INPUT DATA:
Source: Rummagene, which extracts columns of genes from supplementary tables. Genes are given as human symbols even where the study used another organism, and not in the table's order.

Genes (20): CCL17, CCL2, CCL3, CCL4, CCL7, CNTF, CTF1, CXCL1, CXCL10, CXCL12, CXCL16, IL18, IL1A, IL1B, IL6, MIF, SCG2, SPP1, SPRED2, TNF
Column: 1742-2094-8-84-S1.XLS-Sheet1-Gene_symbol_PCR_product_size_and_primer_sequences_used_in_multiplex_RT-PCR_assays
Caption: Inc., Brea, CA genetic analysis system was used to measure the expression levels of 2**1**  Additional file 1Gene symbol, PCR product size, and primer sequences used in multiplex RT-PCR assays  Click here for file

Genes (21): CCL17, CCL2, CCL3, CCL4, CCL7, CNTF, CTF1, CXCL1, CXCL10, CXCL12, CXCL16, GAPDH, IL18, IL1A, IL1B, IL6, MIF, SCG2, SPP1, SPRED2, TNF
Column: 1742-2094-8-84-S2.XLS-Sheet1-Unnamed_1
Caption: linear detection limit of the GeXP system detector (130,000 RFU in raw data or 1**2**)  Additional file 2Concentrations of reverse primers within the RT-PCR multiplex  Click here for file

Paper: PMC3180277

WORK INSTRUCTION: Would you copy each line of the data exactly as it appears above?

ANSWER TO THIS TASK:
Source: Rummagene, which extracts columns of genes from supplementary tables. Genes are given as human symbols even where the study used another organism, and not in the table's order.

Genes (20): CCL17, CCL2, CCL3, CCL4, CCL7, CNTF, CTF1, CXCL1, CXCL10, CXCL12, CXCL16, IL18, IL1A, IL1B, IL6, MIF, SCG2, SPP1, SPRED2, TNF
Column: 1742-2094-8-84-S1.XLS-Sheet1-Gene_symbol_PCR_product_size_and_primer_sequences_used_in_multiplex_RT-PCR_assays
Caption: Inc., Brea, CA genetic analysis system was used to measure the expression levels of 2**1**  Additional file 1Gene symbol, PCR product size, and primer sequences used in multiplex RT-PCR assays  Click here for file

Genes (21): CCL17, CCL2, CCL3, CCL4, CCL7, CNTF, CTF1, CXCL1, CXCL10, CXCL12, CXCL16, GAPDH, IL18, IL1A, IL1B, IL6, MIF, SCG2, SPP1, SPRED2, TNF
Column: 1742-2094-8-84-S2.XLS-Sheet1-Unnamed_1
Caption: linear detection limit of the GeXP system detector (130,000 RFU in raw data or 1**2**)  Additional file 2Concentrations of reverse primers within the RT-PCR multiplex  Click here for file

Paper: PMC3180277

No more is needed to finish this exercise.